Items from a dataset
•••••

2-acyl-glycerophospho-glycerol acyltransferase (n-C18:1) | 2-Acyl-sn-glycero-3-phosphoglycerol (n-C18:1) + ATP + Octadecenoate (n-C18:1) → AMP + Phosphatidylglycerol (dioctadec-11-enoyl, n-C18:1) + Diphosphate | cytosol | - | WP_064668380.1 | -
Lysophospholipase L2 (2-acylglycerophosphoethanolamine, n-C12:0) | 2-Acyl-sn-glycero-3-phosphoethanolamine (n-C12:0) + H2O → Dodecanoate (n-C12:0) + Sn-Glycero-3-phosphoethanolamine + H+ | cytosol | - | WP_064665906.1 | -
Glycerophosphodiester phosphodiesterase (Glycerophosphoethanolamine) | Sn-Glycero-3-phosphoethanolamine + H2O → Ethanolamine + Glycerol 3-phosphate + H+ | cytosol | 3.1.4.46 | WP_064665792.1 or WP_064667882.1 | -
Lysophospholipase L2 (2-acylglycerophosphoethanolamine, n-C14:0) | 2-Acyl-sn-glycero-3-phosphoethanolamine (n-C14:0) + H2O → Sn-Glycero-3-phosphoethanolamine + H+ + Tetradecanoate (n-C14:0) | cytosol | - | WP_064665906.1 | -
Lysophospholipase L2 (2-acylglycerophosphoethanolamine, n-C14:1) | 2-Acyl-sn-glycero-3-phosphoethanolamine (n-C14:1) + H2O → Sn-Glycero-3-phosphoethanolamine + H+ + Tetradecenoate (n-C14:1) | cytosol | - | WP_064665906.1 | -
Lysophospholipase L2 (2-acylglycerophosphoethanolamine, n-C16:0) | 2-Acyl-sn-glycero-3-phosphoethanolamine (n-C16:0) + H2O → Sn-Glycero-3-phosphoethanolamine + H+ + Hexadecanoate (n-C16:0) | cytosol | 3.1.1.5 | WP_064665906.1 | -
Lysophospholipase L2 (2-acylglycerophosphoethanolamine, n-C16:1) | 2-Acyl-sn-glycero-3-phosphoethanolamine (n-C16:1) + H2O → Sn-Glycero-3-phosphoethanolamine + H+ + Hexadecenoate (n-C16:1) | cytosol | - | WP_064665906.1 | -
Lysophospholipase L2 (2-acylglycerophosphoethanolamine, n-C18:0) | 2-Acyl-sn-glycero-3-phosphoethanolamine (n-C18:0) + H2O → Sn-Glycero-3-phosphoethanolamine + H+ + Octadecanoate (n-C18:0) | cytosol | 3.1.1.5 | WP_064665906.1 | -
Lysophospholipase L2 (2-acylglycerophosphoethanolamine, n-C18:1) | 2-Acyl-sn-glycero-3-phosphoethanolamine (n-C18:1) + H2O → Sn-Glycero-3-phosphoethanolamine + H+ + Octadecenoate (n-C18:1) | cytosol | - | WP_064665906.1 | -
Lysophospholipase L2 (2-acylglycerophosphoglycerol, n-C12:0) | 2-Acyl-sn-glycero-3-phosphoglycerol (n-C12:0) + H2O → Dodecanoate (n-C12:0) + Glycerophosphoglycerol + H+ | cytosol | - | WP_064665906.1 | -
Glycerophosphodiester phosphodiesterase (Glycerophosphoglycerol) | Glycerophosphoglycerol + H2O → Glycerol + Glycerol 3-phosphate + H+ | cytosol | 3.1.4.46 | WP_064667882.1 | -
Lysophospholipase L2 (2-acylglycerophosphoglycerol, n-C14:0) | 2-Acyl-sn-glycero-3-phosphoglycerol (n-C14:0) + H2O → Glycerophosphoglycerol + H+ + Tetradecanoate (n-C14:0) | cytosol | - | WP_064665906.1 | -
Lysophospholipase L2 (2-acylglycerophosphoglycerol, n-C14:1) | 2-Acyl-sn-glycero-3-phosphoglycerol (n-C14:1) + H2O → Glycerophosphoglycerol + H+ + Tetradecenoate (n-C14:1) | cytosol | - | WP_064665906.1 | -
Protein processing in endoplasmic reticulum - Lentisphaerae bacterium WC36
KEGG pathway lbac04141
Organism: Lentisphaerae bacterium WC36 (Prokaryotes > Bacteria > Lentisphaerota > unclassified Lentisphaerota)
Only part of this genome's gene assignments is listed here.
Class: Genetic Information Processing > Folding, sorting and degradation

[Genes]
* htpG (LJT99_10610): molecular chaperone HtpG [K04079]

•••••

> _Directions for this task_
Write each record above out again exactly as it reads.

> _Output of the task_
2-acyl-glycerophospho-glycerol acyltransferase (n-C18:1) | 2-Acyl-sn-glycero-3-phosphoglycerol (n-C18:1) + ATP + Octadecenoate (n-C18:1) → AMP + Phosphatidylglycerol (dioctadec-11-enoyl, n-C18:1) + Diphosphate | cytosol | - | WP_064668380.1 | -
Lysophospholipase L2 (2-acylglycerophosphoethanolamine, n-C12:0) | 2-Acyl-sn-glycero-3-phosphoethanolamine (n-C12:0) + H2O → Dodecanoate (n-C12:0) + Sn-Glycero-3-phosphoethanolamine + H+ | cytosol | - | WP_064665906.1 | -
Glycerophosphodiester phosphodiesterase (Glycerophosphoethanolamine) | Sn-Glycero-3-phosphoethanolamine + H2O → Ethanolamine + Glycerol 3-phosphate + H+ | cytosol | 3.1.4.46 | WP_064665792.1 or WP_064667882.1 | -
Lysophospholipase L2 (2-acylglycerophosphoethanolamine, n-C14:0) | 2-Acyl-sn-glycero-3-phosphoethanolamine (n-C14:0) + H2O → Sn-Glycero-3-phosphoethanolamine + H+ + Tetradecanoate (n-C14:0) | cytosol | - | WP_064665906.1 | -
Lysophospholipase L2 (2-acylglycerophosphoethanolamine, n-C14:1) | 2-Acyl-sn-glycero-3-phosphoethanolamine (n-C14:1) + H2O → Sn-Glycero-3-phosphoethanolamine + H+ + Tetradecenoate (n-C14:1) | cytosol | - | WP_064665906.1 | -
Lysophospholipase L2 (2-acylglycerophosphoethanolamine, n-C16:0) | 2-Acyl-sn-glycero-3-phosphoethanolamine (n-C16:0) + H2O → Sn-Glycero-3-phosphoethanolamine + H+ + Hexadecanoate (n-C16:0) | cytosol | 3.1.1.5 | WP_064665906.1 | -
Lysophospholipase L2 (2-acylglycerophosphoethanolamine, n-C16:1) | 2-Acyl-sn-glycero-3-phosphoethanolamine (n-C16:1) + H2O → Sn-Glycero-3-phosphoethanolamine + H+ + Hexadecenoate (n-C16:1) | cytosol | - | WP_064665906.1 | -
Lysophospholipase L2 (2-acylglycerophosphoethanolamine, n-C18:0) | 2-Acyl-sn-glycero-3-phosphoethanolamine (n-C18:0) + H2O → Sn-Glycero-3-phosphoethanolamine + H+ + Octadecanoate (n-C18:0) | cytosol | 3.1.1.5 | WP_064665906.1 | -
Lysophospholipase L2 (2-acylglycerophosphoethanolamine, n-C18:1) | 2-Acyl-sn-glycero-3-phosphoethanolamine (n-C18:1) + H2O → Sn-Glycero-3-phosphoethanolamine + H+ + Octadecenoate (n-C18:1) | cytosol | - | WP_064665906.1 | -
Lysophospholipase L2 (2-acylglycerophosphoglycerol, n-C12:0) | 2-Acyl-sn-glycero-3-phosphoglycerol (n-C12:0) + H2O → Dodecanoate (n-C12:0) + Glycerophosphoglycerol + H+ | cytosol | - | WP_064665906.1 | -
Glycerophosphodiester phosphodiesterase (Glycerophosphoglycerol) | Glycerophosphoglycerol + H2O → Glycerol + Glycerol 3-phosphate + H+ | cytosol | 3.1.4.46 | WP_064667882.1 | -
Lysophospholipase L2 (2-acylglycerophosphoglycerol, n-C14:0) | 2-Acyl-sn-glycero-3-phosphoglycerol (n-C14:0) + H2O → Glycerophosphoglycerol + H+ + Tetradecanoate (n-C14:0) | cytosol | - | WP_064665906.1 | -
Lysophospholipase L2 (2-acylglycerophosphoglycerol, n-C14:1) | 2-Acyl-sn-glycero-3-phosphoglycerol (n-C14:1) + H2O → Glycerophosphoglycerol + H+ + Tetradecenoate (n-C14:1) | cytosol | - | WP_064665906.1 | -
Protein processing in endoplasmic reticulum - Lentisphaerae bacterium WC36
KEGG pathway lbac04141
Organism: Lentisphaerae bacterium WC36 (Prokaryotes > Bacteria > Lentisphaerota > unclassified Lentisphaerota)
Only part of this genome's gene assignments is listed here.
Class: Genetic Information Processing > Folding, sorting and degradation

[Genes]
* htpG (LJT99_10610): molecular chaperone HtpG [K04079]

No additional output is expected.